- WHAT THE EXERCISE ASKS
Please take the lines from the one holding "heterolactic fermentation" through the one holding "- ADP [cytosol_0]" in the data below and copy them exactly.

═══ DATA TO USE ═══

erythro-tetrahydrobiopterin biosynthesis I
- 2 NADP + Tetrahydrobiopterin <-> 2 NADPH + 2 H+ + 6-Pyruvoyltetrahydropterin in the cytosol_0. rxn11742 (EC 1.1.1.153), encoded by kb|g.1551.peg.2144.

formaldehyde oxidation II (glutathione-dependent)
- NADP + S-(Hydroxymethyl)glutathione <-> NADPH + H+ + S-Formylglutathione in the cytosol_0. S-(hydroxymethyl)glutathione:NADP+ oxidoreductase (EC 1.1.1.284), encoded by kb|g.1551.peg.1118.

heterolactic fermentation
- NAD + 6-Phospho-D-gluconate <-> NADH + CO2 + D-Ribulose5-phosphate in the cytosol_0. rxn11040 (EC 1.1.1.343, 1.1.1.44), encoded by kb|g.1551.peg.16.

superpathway of phospholipid biosynthesis II (plants)
- CTP + N-Methylethanolamine phosphate <-> PPi + CDP-N-methylethanolamine in the cytosol_0. CTP:N-methylethanolamine-phosphate cytidylyltransferase (EC 2.7.7.57), encoded by kb|g.1551.peg.3102.

ATP biosynthesis
- ADP [cytosol_0] + Phosphate [cytosol_0] + 4 H+ [extracellular_0] <-> H2O [cytosol_0] + ATP [cytosol_0] + 3 H+ [cytosol_0]. F1 ATPase (EC 3.6.3.14, 7.1.2.2), encoded by (kb|g.1551.peg.3985) and (kb|g.1551.peg.5775) and (kb|g.1551.peg.3928) and (kb|g.1551.peg.5449) and (kb|g.1551.peg.3215) and (kb|g.1551.peg.3276).

adenosylcobalamin biosynthesis II (aerobic)
- S-Adenosyl-L-methionine + UroporphyrinogenIII <-> S-Adenosyl-homocysteine + H+ + Precorrin 1 in the cytosol_0. S-adenosyl-L-methionine:uroporphyrinogen-III C-methyltransferase (EC 2.1.1.107), encoded by kb|g.1551.peg.4773 or kb|g.1551.peg.3108.
- S-Adenosyl-L-methionine + Precorrin 1 <-> S-Adenosyl-homocysteine + Precorrin 2 in the cytosol_0. S-adenosyl-L-methionine:precorrin-1 C-methyltransferase (EC 2.1.1.107), encoded by kb|g.1551.peg.3108 or kb|g.1551.peg.4773.

D-Alanine metabolism
- L-Alanine <-> D-Alanine in the cytosol_0. alanine racemase (EC 5.1.1.1), encoded by kb|g.1551.peg.3656.
- ATP + 2 D-Alanine -> ADP + Phosphate + Ala-Ala + H+ in the cytosol_0. D-AlanineD-Alanine ligase (ADP-forming) (EC 6.3.2.4), encoded by unknown gene.

Dioxin degradation
- H2O + 2-Hydroxy-6-oxo-(2'-aminophenyl)-hexa-2,4-dienoate <-> H+ + Anthranilate + Oxopent-4-enoate in the cytosol_0. 2-Hydroxy-6-oxo-(2'-aminophenyl)-hexa-2,4-dienoate benzoylhydrolase (EC 3.7.1.-, 3.7.1.13), encoded by kb|g.1551.peg.3662.

Penicillin and cephalosporin biosynthesis
- H2O + Penam <-> H+ + Penicilloic acid in the cytosol_0. Penicillin hydrolase (EC 3.5.2.6), encoded by kb|g.1551.peg.560.

Caprolactam degradation
- H2O + O2 + Cyclohexanamine <-> NH3 + H2O2 + Cyclohexanone in the cytosol_0. Cyclohexylamine:oxygen oxidoreductase (deaminating) (EC 1.4.3.12), encoded by kb|g.1551.peg.2486.

aerobic respiration I (cytochrome c)
- NADH + H+ + Ubiquinone-8 -> NAD + Ubiquinol-8 in the cytosol_0. dihydronicotinamide adenine dinucleotide coenzyme Q reductase (EC 1.6.5.2, 1.6.5.3, 1.6.5.9), encoded by kb|g.1551.peg.2107 or kb|g.1551.peg.5086 or kb|g.1551.peg.1275 or kb|g.1551.peg.3080.
- Succinate + Ubiquinone-8 <-> Fumarate + Ubiquinol-8 in the cytosol_0. fumarate reductase complex ie FRD involved in anaerobic respiration repressed in aerobic respiration (EC 1.3.5.1, 1.3.99.1), encoded by ((kb|g.1551.peg.4261)) or ((kb|g.1551.peg.4261) and (kb|g.1551.peg.807)).

4-hydroxyphenylacetate degradation
- H+ + 5-Carboxy-2-oxohept-3-enedioate <-> CO2 + 2-Oxohept-3-enedioate in the cytosol_0. 5-Oxopent-3-ene-1,2,5-tricarboxylate carboxy-lyase (EC 4.1.1.68), encoded by kb|g.1551.peg.4844.

Xylene degradation
- H2O + 2-Hydroxy-6-oxo-7-methylocta-2,4-dienoate <-> H+ + Oxopent-4-enoate + Isobutyrate in the cytosol_0. 2-Hydroxy-6-oxo-7-methylocta-2,4-dienoate acylhydrolase (EC 3.7.1.-), encoded by kb|g.1551.peg.3662.
- Acetate + H+ + Oxopent-4-enoate <-> H2O + 2-Hydroxy-6-oxo-hept-2,4-dienoate in the cytosol_0. 2-hydroxymuconic semi-aldehyde (m-xylene) (EC 3.7.1.-), encoded by kb|g.1551.peg.3662.

ophiobolin F biosynthesis
- Isopentenyldiphosphate + Geranylgeranyl diphosphate -> PPi + H+ + pendp in the cytosol_0. geranylgeranyl diphosphate isopentenyl diphosphate transtransferase (EC 2.5.1.81), encoded by ((kb|g.1551.peg.961)) or ((kb|g.1551.peg.1977)).

Sulfur metabolism
- 3-phosphoadenylylsulfate + trdrd -> Adenosine 3-5-bisphosphate + H+ + Sulfite + trdox in the cytosol_0. adenosine 3 5 bisphosphate sulfite oxidized thioredoxin oxidoreductase 3 phosphoadenosine 5 phosphosulfate forming (EC 1.8.4.8), encoded by kb|g.1551.peg.319.
- O2 + FMNH2 + methanesulfonate -> H2O + FMN + Formaldehyde + H+ + Sulfite in the cytosol_0. FMNH2-dependent monooxygenase (methanesulfonate) (EC 1.14.14.34), encoded by kb|g.1551.peg.1547.

enterobacterial common antigen biosynthesis
- UDP-N-acetylglucosamine + Undecaprenylphosphate <-> UMP + Undecaprenyl diphospho N-acetyl-glucosamine in the cytosol_0. UDP N acetyl D glucosamine undecaprenyl phosphate N acetyl D glucosamine phosphotransferase (EC 2.7.8.33), encoded by kb|g.1551.peg.4714 or kb|g.1551.peg.2179.

Fluorobenzoate degradation
- NADH + 2-Bromomaleylacetate <-> NAD + HBr + Maleylacetate in the cytosol_0. 2-maleylacetate:NAD+ oxidoreductase (EC 1.3.1.32), encoded by kb|g.1551.peg.4807.

Metabolism of xenobiotics by cytochrome P450
- NADH + H+ + Chloral hydrate <-> H2O + NAD + Trichloroethanol in the cytosol_0. Trichloroethanol:NAD+ oxidoreductase (EC 1.1.1.1), encoded by kb|g.1551.peg.3176 or kb|g.1551.peg.3693.

Glycosphingolipid biosynthesis - ganglio series
- CMP-N-acetylneuraminate + GM3 <-> CMP + H+ + GD3 in the cytosol_0. CMP N acetylneuraminate alpha N acetylneuraminyl 2 3 beta D galactoside alpha 2 8 N acetylneuraminyltransferase (EC 2.4.99.8), encoded by kb|g.1551.peg.961.

Zeatin biosynthesis
- ATP + DMAPP <-> PPi + H+ + Isopentenyl-ATP in the cytosol_0. 2-Isopentenyl-diphosphate:ATP delta2-isopentenyltransferase (EC 2.5.1.-, 2.5.1.112), encoded by kb|g.1551.peg.5165.
- ADP + DMAPP <-> PPi + H+ + Isopentenyl-ADP in the cytosol_0. 2-Isopentenyl-diphosphate:ADP delta2-isopentenyltransferase (EC 2.5.1.-, 2.5.1.112), encoded by kb|g.1551.peg.5165.

long-chain fatty acid activation
- ATP + CoA + ocdca -> PPi + AMP + H+ + strcoa in the cytosol_0. acyl coenzyme A ligase (EC 6.2.1.3), encoded by kb|g.1551.peg.4884 or kb|g.1551.peg.4251 or kb|g.1551.peg.1748 or kb|g.1551.peg.2682 or kb|g.1551.peg.2790 or kb|g.1551.peg.4881 or kb|g.1551.peg.4210 or kb|g.1551.peg.4022 or kb|g.1551.peg.2149 or kb|g.1551.peg.4982 or kb|g.1551.peg.4458 or kb|g.1551.peg.4381 or kb|g.1551.peg.5655 or kb|g.1551.peg.2407.
- ATP + CoA + Myristic acid -> PPi + AMP + H+ + Myristoyl-CoA in the cytosol_0. acyl coenzyme A ligase (EC 6.2.1.3), encoded by kb|g.1551.peg.4982 or kb|g.1551.peg.2149 or kb|g.1551.peg.2407 or kb|g.1551.peg.5655 or kb|g.1551.peg.4381 or kb|g.1551.peg.4458 or kb|g.1551.peg.4881 or kb|g.1551.peg.4210 or kb|g.1551.peg.2790 or kb|g.1551.peg.4022 or kb|g.1551.peg.1748 or kb|g.1551.peg.2682 or kb|g.1551.peg.4884 or kb|g.1551.peg.4251.

Biotin metabolism
- ATP + CO2 + 7-8-Diaminononanoate -> ADP + Phosphate + 3 H+ + Dethiobiotin in the cytosol_0. 7,8-Diaminononanoate:carbon-dioxide cyclo-ligase (EC 6.3.3.3), encoded by kb|g.1551.peg.4383.
- L-Alanine + H+ + Pimeloyl-CoA -> CoA + CO2 + 8-Amino-7-oxononanoate in the cytosol_0. 6 Carboxyhexanoyl CoA L alanine C carboxyhexanoyltransferase decarboxylating (EC 2.3.1.47), encoded by kb|g.1551.peg.2727.

L-lysine biosynthesis V
- NADPH + H+ + N2-Acetyl-L-aminoadipyl-delta-phosphate -> NADP + Phosphate + N2-Acetyl-L-aminoadipate semialdehyde in the cytosol_0. rxn04658 (EC 1.2.1.-), encoded by kb|g.1551.peg.5653.

Sesquiterpenoid and triterpenoid biosynthesis
- Farnesyldiphosphate <-> PPi + H+ + alpha-Farnesene in the cytosol_0. 2E 6E farnesyl diphosphate lyase 3E 6E alpha farnesene forming (EC 4.2.3.46), encoded by kb|g.1551.peg.869.

Atrazine degradation
- H2O + Biuret <-> NH3 + Allophanate in the cytosol_0. biuret amidohydrolase (EC 3.5.1.84), encoded by kb|g.1551.peg.1095 or kb|g.1551.peg.906.

arsenic detoxification (mammals)
- Arsenite [cytosol_0] <-> Arsenite [extracellular_0]. arsenite transporter via uniport, encoded by kb|g.1551.peg.4273.

superpathway of histidine, purine, and pyrimidine biosynthesis
- S-Dihydroorotate + Ubiquinone-8 -> Orotate + Ubiquinol-8 in the cytosol_0. S dihydroorotate quinone oxidoreductase (EC 1.3.3.1, 1.3.5.2), encoded by kb|g.1551.peg.929.

sedoheptulose bisphosphate bypass
- ATP + Sedoheptulose7-phosphate <-> ADP + H+ + Sedoheptulose 1,7-bisphosphate in the cytosol_0. ATP:Sedoheptulose 7-phosphate 1-phosphotransferase (EC 2.7.1.11), encoded by kb|g.1551.peg.2878 or kb|g.1551.peg.4738.

pyruvate fermentation to ethanol II
- Pyruvate + H+ <-> CO2 + Acetaldehyde in the cytosol_0. pyruvate carboxy lyase acetaldehyde forming (EC 4.1.1.1), encoded by ((kb|g.1551.peg.2645)) or ((kb|g.1551.peg.2645)).

L-cysteine degradation III
- HCN + Mercaptopyruvate <-> Pyruvate + H+ + Thiocyanate in the cytosol_0. 3-mercaptopyruvate:cyanide sulfurtransferase (EC 2.8.1.2), encoded by kb|g.1551.peg.452.

pentose phosphate pathway (oxidative branch) I
- NADP + D-glucose-6-phosphate <-> NADPH + H+ + 6-phospho-D-glucono-1-5-lactone in the cytosol_0. D glucose 6 phosphate NADP 1 oxidoreductase (EC 1.1.1.363, 1.1.1.49), encoded by kb|g.1551.peg.3713.

2'-deoxymugineic acid phytosiderophore biosynthesis
- 3 S-Adenosyl-L-methionine <-> 4 H+ + 3 5-Methylthioadenosine + Nicotianamine in the cytosol_0. S adenosyl L methionine S adenosyl L methionine 3 amino 3 carboxypropyltransferase (EC 2.5.1.43), encoded by kb|g.1551.peg.5774 or kb|g.1551.peg.749 or kb|g.1551.peg.4389.

D-arabinose degradation II
- D-Ribulose -> D-Arabinose in the cytosol_0. D arabinose aldose ketose isomerase (EC 5.3.1.3), encoded by unknown gene.

L-isoleucine degradation I
- CoA + NAD + 3MOP -> CO2 + 2-Methylbutyryl-CoA + NADH in the cytosol_0. S 3 methyl 2 oxopentanoate NAD 2 oxidoreductase CoA methylbutanoylating (EC 1.2.1.-, 1.2.1.25), encoded by unknown gene.

L-leucine degradation I
- 4MOP + CoA + NAD -> NADH + Isovaleryl-CoA + CO2 in the cytosol_0. 4 methyl 2 oxopentanoate NAD oxidoreductase CoA mehtylpropanoylating (EC 1.2.1.25), encoded by unknown gene.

═══

- OUTPUT OF THE TASK
heterolactic fermentation
- NAD + 6-Phospho-D-gluconate <-> NADH + CO2 + D-Ribulose5-phosphate in the cytosol_0. rxn11040 (EC 1.1.1.343, 1.1.1.44), encoded by kb|g.1551.peg.16.

superpathway of phospholipid biosynthesis II (plants)
- CTP + N-Methylethanolamine phosphate <-> PPi + CDP-N-methylethanolamine in the cytosol_0. CTP:N-methylethanolamine-phosphate cytidylyltransferase (EC 2.7.7.57), encoded by kb|g.1551.peg.3102.

ATP biosynthesis
- ADP [cytosol_0] + Phosphate [cytosol_0] + 4 H+ [extracellular_0] <-> H2O [cytosol_0] + ATP [cytosol_0] + 3 H+ [cytosol_0]. F1 ATPase (EC 3.6.3.14, 7.1.2.2), encoded by (kb|g.1551.peg.3985) and (kb|g.1551.peg.5775) and (kb|g.1551.peg.3928) and (kb|g.1551.peg.5449) and (kb|g.1551.peg.3215) and (kb|g.1551.peg.3276).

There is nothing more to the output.